Under liberal terms of the state’s Public Employees Retirement System, a police chief with 30 years of experience on the force can collect up to 75% of his salary by age 55 and up to 50% by age 50.

‘Working ... for Free’

So, from age 50 to 55, “you start working almost for free,” said City Manager David N. Ream of Santa Ana, where 53-year-old Police Chief Raymond C. Davis retired April 17 after 14 years in the $70,000-a-year chief’s post.

Earle Robitaille, chief of the Huntington Beach Police Department for nearly two decades, left that $74,796-a-year job in February at age 55. And Jimmie D. Kennedy, who has announced his intention to leave as chief of the Anaheim Police Department this week, after five years in the post, is retiring at age 53.

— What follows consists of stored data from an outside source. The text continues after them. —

Proton sodium antiport | H+ [cytosol_0] + Na+ [extracellular_0] <=> H+ [extracellular_0] + Na+ [cytosol_0] | several | - | (ENSB:IEyC3urUwi4DtDU or ENSB:L-gxO5ATOvRYfkA) or (ENSB:_P3G-CsE_MvUeRZ or ENSB:LB9RK4_pF-L5o3b or ENSB:An1MzFs_2nMfzDZ) or (ENSB:lJXi-drdCLEcS0M or ENSB:yB2lQuXT0KNrNFU or ENSB:9EhT2NtEffVm_Cn) or (unknown gene and (ENSB:lJXi-drdCLEcS0M or ENSB:yB2lQuXT0KNrNFU or ENSB:9EhT2NtEffVm_Cn)) | -
Nitrate reductase (Menaquinol-8) | 2 H+ [cytosol_0] + Nitrate [cytosol_0] + Menaquinol 8 [cytosol_0] <=> H2O [cytosol_0] + 2 H+ [extracellular_0] + Nitrite [cytosol_0] + Menaquinone 8 [cytosol_0] | several | - | ENSB:4JAhFbaj-FHWwbJ | -
Glycine betaine transport via proton symport reversible | H+ [extracellular_0] + BET [extracellular_0] <=> H+ [cytosol_0] + BET [cytosol_0] | several | 2.A.1.6.- | ENSB:pICmCb-cpL23WSr | -
Tetradecanoate transport via proton symport | H+ [extracellular_0] + Myristic acid [extracellular_0] <=> H+ [cytosol_0] + Myristic acid [cytosol_0] | several | - | ENSB:CuUP5i_GzNclzcy | -
cobalt transport in/out via permease (no H+) | Co2+ [cytosol_0] <=> Co2+ [extracellular_0] | several | - | ENSB:_ndQltHlX_LEWuy or ENSB:e60gEeHCeY9_GSg or ENSB:HnarOCTUmtEC_7k | -
L-methionine S-oxide transport via ABC system | H2O [cytosol_0] + ATP [cytosol_0] + L-Methionine S-oxide [extracellular_0] => ADP [cytosol_0] + Phosphate [cytosol_0] + H+ [cytosol_0] + L-Methionine S-oxide [cytosol_0] | several | - | (ENSB:eV5D7KoPk-swqY2 or ENSB:_53zjNEkZK8AhkI) and unknown gene and (ENSB:zSvjiThwXKK-E84 or ENSB:TU3LTyCxXKru6hc or ENSB:b_LGuaw5W5e508H) | -
Mercury (Hg+2) ABC transporter | H2O [cytosol_0] + ATP [cytosol_0] + Hg2+ [cytosol_0] => ADP [cytosol_0] + Phosphate [cytosol_0] + H+ [cytosol_0] + Hg2+ [extracellular_0] | several | - | ENSB:Y13ZdwVOTjZpKCS or ENSB:eYELSgzMn9mysyH or ENSB:cEPoq_6sWllhpVA or ENSB:ZACf0BO6_lYzHSD or ENSB:qImtGflLgOpodBe | -
ethanolamine transport in/out via proton symport | H+ [extracellular_0] + Aminoethanol [extracellular_0] <=> H+ [cytosol_0] + Aminoethanol [cytosol_0] | several | 2.A.3.5.- | ENSB:oQh8GmrgAAH8gCS or ENSB:zt-XIgIC7Q8XAZz or ENSB:d5GqiZrdIvzYUwc | -
cysteate transport via ABC system | H2O [cytosol_0] + ATP [cytosol_0] + L-Cysteate [extracellular_0] => ADP [cytosol_0] + Phosphate [cytosol_0] + H+ [cytosol_0] + L-Cysteate [cytosol_0] | several | - | unknown gene and ENSB:89lrAmXrf32_wex and unknown gene | -
phosphate transport inout via three Na plus symporter | Phosphate [extracellular_0] + 3 Na+ [extracellular_0] <=> Phosphate [cytosol_0] + 3 Na+ [cytosol_0] | several | 2.A.58.-.- | ENSB:_Gn8LQqel2PFEu- | -
MOPS transport via ABC system | H2O [cytosol_0] + ATP [cytosol_0] + MOPS [extracellular_0] => ADP [cytosol_0] + Phosphate [cytosol_0] + H+ [cytosol_0] + MOPS [cytosol_0] | several | - | unknown gene and ENSB:89lrAmXrf32_wex and unknown gene | -
One subsystem of ecoli (jotech/gapseq), a genome-scale metabolic model of an organism or community that the file does not name: 12 reactions and 11 genes.

- Phosphate + Adenosine <=> Adenine + Ribose 1-phosphate in the cytosol. Adenosine:phosphate alpha-D-ribosyltransferase (EC 2.4.2.1), encoded by NP_416902.1 or NP_417084.1 or NP_418801.1. KEGG R01561; MetaNetX MNXR103343.
- Phosphate + Deoxyadenosine <=> Adenine + deoxyribose-1-phosphate in the cytosol. Deoxyadenosine:orthophosphate ribosyltransferase (EC 2.4.2.1), encoded by NP_416902.1 or NP_417084.1 or NP_418801.1. KEGG R02557; MetaNetX MNXR103344.
- Phosphate + Deoxyguanosine <=> Guanine + deoxyribose-1-phosphate in the cytosol. Deoxyguanosine:orthophosphate ribosyltransferase (EC 2.4.2.2, 2.4.2.4), encoded by NP_416902.1 or NP_417084.1 or NP_418799.1 or NP_418801.1. KEGG R01969; MetaNetX MNXR103346.
- Phosphate + Guanosine <=> Ribose 1-phosphate + Guanine in the cytosol. guanosine:phosphate alpha-D-ribosyltransferase (EC 2.4.2.1), encoded by NP_416902.1 or NP_417084.1 or NP_418801.1. KEGG R02147; MetaNetX MNXR103345.
- Phosphate + Inosine <=> Ribose 1-phosphate + HYXN in the cytosol. inosine:phosphate alpha-D-ribosyltransferase (EC 2.4.2.1), encoded by NP_416902.1 or NP_417084.1 or NP_418801.1. KEGG R01863; MetaNetX MNXR103347.
- Phosphate + Deoxyinosine <=> HYXN + deoxyribose-1-phosphate in the cytosol. Deoxyinosine:orthophosphate ribosyltransferase (EC 2.4.2.2, 2.4.2.4), encoded by NP_416902.1 or NP_417084.1 or NP_418799.1 or NP_418801.1. KEGG R02748; MetaNetX MNXR103348.
- Phosphate + Deoxyuridine <=> Uracil + deoxyribose-1-phosphate in the cytosol. deoxyuridine:orthophosphate 2-deoxy-D-ribosyltransferase (EC 2.4.2.2, 2.4.2.4), encoded by NP_416902.1 or NP_417084.1 or NP_418799.1 or NP_418801.1. KEGG R02484; MetaNetX MNXR97818.
- Phosphate + Nebularine <=> Ribose 1-phosphate + Purine in the cytosol. purine-nucleoside:phosphate ribosyltransferase (EC 2.4.2.1), encoded by NP_416902.1 or NP_417084.1 or NP_418801.1. KEGG R08368; MetaNetX MNXR103350.
- Phosphate + N-Ribosylnicotinamide => H+ + Ribose 1-phosphate + Nicotinamide in the cytosol. N-Ribosylnicotinamide:orthophosphate ribosyltransferase (EC 2.4.2.1), encoded by NP_416902.1 or NP_417084.1 or NP_418801.1. KEGG R02294; MetaNetX MNXR103048.
- Phosphate + Nicotinate D-ribonucleoside => H+ + Ribose 1-phosphate + Niacin in the cytosol. Nicotinate D-ribonucleoside:orthophosphate ribosyltransferase (EC 2.4.2.1), encoded by NP_416902.1 or NP_417084.1 or NP_418801.1. KEGG R02295; MetaNetX MNXR102011.
- Phosphate + Xanthosine => Ribose 1-phosphate + XAN in the cytosol. Xanthosine:orthophosphate ribosyltransferase (EC 2.4.2.1), encoded by NP_416902.1 or NP_417084.1 or NP_418801.1. KEGG R02297; MetaNetX MNXR103349.
- H2O + NAD + Fluoroacetaldehyde <=> 2 H+ + NADH + HFA in the cytosol. fluoroacetaldehyde:NAD+ oxidoreductase (EC 1.2.1.69), encoded by NP_414846.1 or NP_415816.1 or NP_415903.4 or NP_415933.1 or NP_415961.1 or NP_417147.1 or NP_418045.4. KEGG R07156; MetaNetX MNXR110855.

Genes: NP_416902.1, NP_417084.1, NP_418801.1, NP_418799.1, NP_414846.1, NP_415816.1, NP_415903.4, NP_415933.1, NP_415961.1, NP_417147.1, NP_418045.4

Subsystem: fluoroacetate and fluorothreonine biosynthesis
32. Phosphatidylserine decarboxylase (n-C16:1), EC 4.1.1.65
   2 H+ + phosphatidylserine dihexadec-9-enoyl -> phosphatidylethanolamine dihexadec-9enoyl + CO2  (cytosol)
   Genes: UEA89857.1

33. anteisopentadecanoyl-CDPdiacylglycerol-serine O-phosphatidyltransferase, EC 2.7.8.8
   CDP-1,2-dianteisopentadecanoylglycerol + L-Serine -> Dianteisopentadecanoylphosphatidylserine + CMP + 2 H+  (cytosol)
   Genes: UEA89856.1

34. anteisopentadecanoyl-phosphatidylserine decarboxylase, EC 4.1.1.65
   2 H+ + Dianteisopentadecanoylphosphatidylserine -> Dianteisopentadecanoylphosphatidylethanolamine + CO2  (cytosol)
   Genes: UEA89857.1

35. anteisoheptadecanoyl-CDPdiacylglycerol-serine O-phosphatidyltransferase, EC 2.7.8.8
   CDP-1,2-dianteisoheptadecanoylglycerol + L-Serine -> Dianteisoheptadecanoylphosphatidylserine + CMP + 2 H+  (cytosol)
   Genes: UEA89856.1

36. anteisoheptadecanoyl-phosphatidylserine decarboxylase, EC 4.1.1.65
   2 H+ + Dianteisoheptadecanoylphosphatidylserine -> Dianteisoheptadecanoylphosphatidylethanolamine + CO2  (cytosol)
   Genes: UEA89857.1

37. Phosphatidylserine syntase (n-C18:0), EC 2.7.8.8
   L-Serine + CDP-1,2-dioctadecanoylglycerol -> CMP + 2 H+ + phosphatidylserine dioctadecanoyl  (cytosol)
   Genes: UEA89856.1

38. Phosphatidylserine decarboxylase (n-C18:0), EC 4.1.1.65
   phosphatidylserine dioctadecanoyl + 2 H+ -> phosphatidylethanolamine dioctadecanoyl + CO2  (cytosol)
   Genes: UEA89857.1

39. Phosphatidylserine syntase (n-C12:0), EC 2.7.8.8
   L-Serine + CDP-1,2-didodecanoylglycerol -> CMP + 2 H+ + phosphatidylserine didodecanoyl  (cytosol)
   Genes: UEA89856.1

40. Phosphatidylserine decarboxylase (n-C12:0), EC 4.1.1.65
   phosphatidylserine didodecanoyl + 2 H+ -> phosphatidylethanolamine didodecanoyl + CO2  (cytosol)
   Genes: UEA89857.1

41. isopentadecanoyl-CDPdiacylglycerol-serine O-phosphatidyltransferase, EC 2.7.8.8
   CDP-1,2-diisopentadecanoylglycerol + L-Serine -> CMP + 2 H+ + Diisopentadecanoylphosphatidylserine  (cytosol)
   Genes: UEA89856.1

42. isopentadecanoyl-phosphatidylserine decarboxylase, EC 4.1.1.65
   Diisopentadecanoylphosphatidylserine + 2 H+ -> Diisopentadecanoylphosphatidylethanolamine + CO2  (cytosol)
   Genes: UEA89857.1

43. isoheptadecanoyl-CDPdiacylglycerol-serine O-phosphatidyltransferase, EC 2.7.8.8
   CDP-1,2-diisoheptadecanoylglycerol + L-Serine -> Diisoheptadecanoylphosphatidylserine + CMP + 2 H+  (cytosol)
   Genes: UEA89856.1

44. isoheptadecanoyl-phosphatidylserine decarboxylase, EC 4.1.1.65
   2 H+ + Diisoheptadecanoylphosphatidylserine -> Diisoheptadecanoylphosphatidylethanolamine + CO2  (cytosol)
   Genes: UEA89857.1

45. Phosphatidylserine syntase (n-C18:1), EC 2.7.8.8
   L-Serine + CDP-1,2-dioctadec-11-enoylglycerol -> phosphatidylserine dioctadec-11-enoyl + CMP + 2 H+  (cytosol)
   Genes: UEA89856.1
Gut microbiome atlas model msp_0364: Exchange and demand reactions
Organism: Intestinimonas butyriciproducens (metagenomic species pangenome msp_0364)
140 reactions.

Boundary reactions, boundary, both ways: Cl-; Cu2+; Mg; Ca2+; H2O; H2; Fe2+; fe3; L-Alanine; L-Arginine; L-Asparagine; L-Aspartate; L-Cysteine; L-Glutamate; L-Glutamine; L-Histidine; L-Isoleucine; L-Leucine; L-Lysine; L-Methionine; L-Phenylalanine; L-Threonine; L-Tryptophan; L-Tyrosine; L-Valine; Glycine; L-Proline; Mn2+; Co2+; Folate; H+; Zn2+; L-Serine.

Boundary reactions, boundary, closed by default: Sulfate; Nitrite; O2; H2S; Allantoin; Amylotriose; BIOT; Cytidine; Cytosine; D-Alanine; Deoxyguanosine; Deoxyinosine; Deoxyuridine; D-Serine; GLUM; Glycerol; GSH; Guanine; Homocysteine; L-Inositol; Ornithine; PPi; XAN; (R)-3-Hydroxybutanoate; 5'-Deoxyadenosine; Calomide; Cbl; Citrate; Cys-Gly; Glycolaldehyde; Maltohexaose; Methanol; N-Acetyl-D-glucosamine; PM; Putrescine; Sorbitol; Spermidine; Taurine; Thiamin; Tryptamine; Tyramine; Oxidized glutathione; Adenine; Nicotinamide; 4-Hydroxybenzoate; D-Glutamate; N-Acetyl-D-mannosamine; Siroheme; Menaquinone 7; 2-Demethylmenaquinone 8; Menaquinone 8; Ubiquinone-8; ABEE; Neu5Ac; Nicotinamide ribonucleotide; 1,2-Diacyl-sn-glycerol dioctadecanoyl; Oxalate; Arabinan; Amylose; H2O2; Sulfite.

Boundary reactions, boundary, leaves the system: NH3; Biomass; Butyrate; D-Lactate; Ethanol; Formate; L-Lactate; Propionate; CO2; Acetate; Succinate; (S,S)-2,3-Butanediol; Acetaldehyde; Choline; Acetoacetate; Formaldehyde; Fumarate; indol; Isovaleric acid.

Boundary reactions, boundary, enters the system: Phosphate; D-Glucose; Adenosine; AMP; Deoxyadenosine; Deoxycytidine; D-Ribose; Heme; HYXN; Inosine; LACT; L-Arabinose; Maltose; Niacin; Pyridoxal; Riboflavin; Sucrose; Thymidine; Thyminose; Uracil; Uridine; PAN; D-Fructose; D-Mannose; beta D-Galactose; Starch; N2.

Kennedy, who was paid $77,935, said he would have taken retirement next year, but decided to take it this year because Anaheim imposed a new rule making its retirees pay any cost increases in their medical insurance, beginning in 1988. The city will continue paying increases for employees who retire before Jan. 1.

Seal Beach’s Picascia, 43, said he developed hypertension from being chief. Too young to draw early retirement, he has applied for disability retirement. A hearing date has not been scheduled by the city to determine whether Picascia will receive disability. He has been placed on paid medical leave, at his salary of $61,660, pending that determination.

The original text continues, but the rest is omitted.